Yields on BSP bills go down following rate cut

YIELDS on the Bangko Sentral ng Pilipinas’ (BSP) short-term securities ended lower on Friday, even as the offer went undersubscribed, after it delivered a second straight rate cut.
The BSP bills fetched bids amounting to P114.299 billion on Friday, higher than the P110-billion offer but lower than the P144.219 billion in tenders for the P130-billion auctioned off on June 13. The central bank partially awarded its offering of securities as the one-month tenor was undersubscribed.
Broken down, tenders for the 28-day BSP bills reached only P46.322 billion, below the P50-billion placed on the auction block as well as the P60.602 billion in bids seen for the same offer volume the prior week. The BSP accepted all the submitted bids.
Banks asked for rates ranging from 5.28% to 5.9%, much wider than the 5.53% to 5.6% band seen a week earlier. This caused the average rate of the one-month securities to decline by 8.94 basis point (bps) to 5.4905% from 5.5799% previously.
Meanwhile, bids for the 56-day bills amounted to P67.977 billion on Friday, higher than the P60-billion offering but lower than the P83.617 billion in tenders for the P80 billion offered by the BSP on June 13. The central bank fully awarded P80 billion in two-month securities.
Accepted rates were from 5.29% to 5.58%, a lower and wider range compared to the 5.545%-5.597% margin seen the week prior. With this, the average rate of the 56-day securities dropped by 6.21 bps to 5.5214% from the 5.5835% logged in the previous auction.
The BSP bills (BSPB) fetched lower average rates on Friday following the policy rate cut announced the day prior, the central bank said in a statement.

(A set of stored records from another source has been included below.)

AGORA2 Bacillus firmus DS1: Thiamine metabolism
Organism: Bacillus firmus DS1
9 reactions and 15 genes.

- Glycine + O2 -> Hydrogen peroxide + Iminoglycine in the cytosol. Glycine oxidase (EC 1.4.3.19), encoded by g.209412.CDS.2095. MetaNetX MNXR94114.
- Glycine + Water + O2 -> glyoxylate + Hydrogen peroxide + Ammonium in the cytosol. GLYO1, encoded by g.209412.CDS.2095.
- ATP + L-cysteine + 1-deoxy-D-xylulose 5-phosphate + L-tyrosine -> 4-Hydroxy-benzyl alcohol + 4-Methyl-5-(2-phosphoethyl)-thiazole + L-alanine + AMP + Carbon dioxide + Water + proton + Diphosphate in the cytosol. thiazole phosphate synthesis, encoded by g.209412.CDS.2311 and (g.209412.CDS.5152 or g.209412.CDS.2716 or g.209412.CDS.3316 or g.209412.CDS.3665 or g.209412.CDS.2774) and unknown genes and g.209412.CDS.1741. MetaNetX MNXR69971.
- 2-Methyl-4-amino-5-hydroxymethylpyrimidine diphosphate + 4-Methyl-5-(2-phosphoethyl)-thiazole + proton -> Diphosphate + Thiamin monophosphate in the cytosol. thiamine-phosphate diphosphorylase (EC 2.5.1.3), encoded by g.209412.CDS.3801. MetaNetX MNXR55960.
- ATP + Thiamin -> AMP + proton + Thiamine diphosphate in the cytosol. Thiamin Pyrophosphokinase (Ec 2.7.6.2), encoded by g.209412.CDS.1621. KEGG R00619; MetaNetX MNXR104886.
- Water + Thiamin -> 4-Amino-5-hydroxymethyl-2-methylpyrimidine + 4-Methyl-5-(2-hydroxyethyl)-thiazole + proton in the cytosol. thiaminase (EC 3.5.99.2), encoded by g.209412.CDS.1485 or g.209412.CDS.2356. MetaNetX MNXR5106.
- 4-Amino-5-hydroxymethyl-2-methylpyrimidine + ATP -> 4-Amino-2-methyl-5-phosphomethylpyrimidine + ADP + proton in the cytosol. hydroxymethylpyrimidine kinase (ATP) (EC 2.7.1.49), encoded by g.209412.CDS.3775 or g.209412.CDS.955. MetaNetX MNXR2985.
- 4-Amino-2-methyl-5-phosphomethylpyrimidine + ATP -> 2-Methyl-4-amino-5-hydroxymethylpyrimidine diphosphate + ADP in the cytosol. phosphomethylpyrimidine kinase (EC 2.7.4.7), encoded by g.209412.CDS.3775 or g.209412.CDS.955. MetaNetX MNXR69768.
- 4-Methyl-5-(2-hydroxyethyl)-thiazole + ATP -> 4-Methyl-5-(2-phosphoethyl)-thiazole + ADP + proton in the cytosol. hydroxyethylthiazole kinase (EC 2.7.1.50), encoded by g.209412.CDS.2938. MetaNetX MNXR2946.

Genes: g.209412.CDS.2095, g.209412.CDS.2938, g.209412.CDS.3775, g.209412.CDS.955, g.209412.CDS.2311, g.209412.CDS.5152, g.209412.CDS.2716, g.209412.CDS.3316, g.209412.CDS.3665, g.209412.CDS.2774, g.209412.CDS.1741, g.209412.CDS.1621, g.209412.CDS.1485, g.209412.CDS.2356, g.209412.CDS.3801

The BSP slashed its target reverse repurchase rate by 25 bps to 5.25% at its policy meeting on Thursday, as forecasted by 15 out of 16 analysts in a BusinessWorld poll.
The Monetary Board has now reduced benchmark borrowing costs by 125 bps since it began its easing cycle in August last year. BSP Governor Eli M. Remolona, Jr. said they could deliver at least one more 25-bp cut this year, depending on the data.
The central bank uses the BSP securities and its term deposit facility to mop up excess liquidity in the financial system and to better guide short-term market rates towards its policy rate.
The BSP bills also contribute to improved price discovery for debt instruments while supporting monetary policy transmission, the central bank said.
The central bank securities were calibrated to not overlap with the Treasury bill and term deposit tenors also being offered weekly.
Data from the central bank showed that around 50% of its market operations are done through its short-term securities.
The BSP bills are considered high-quality liquid assets for the computation of banks’ liquidity coverage ratio, net stable funding ratio, and minimum liquidity ratio.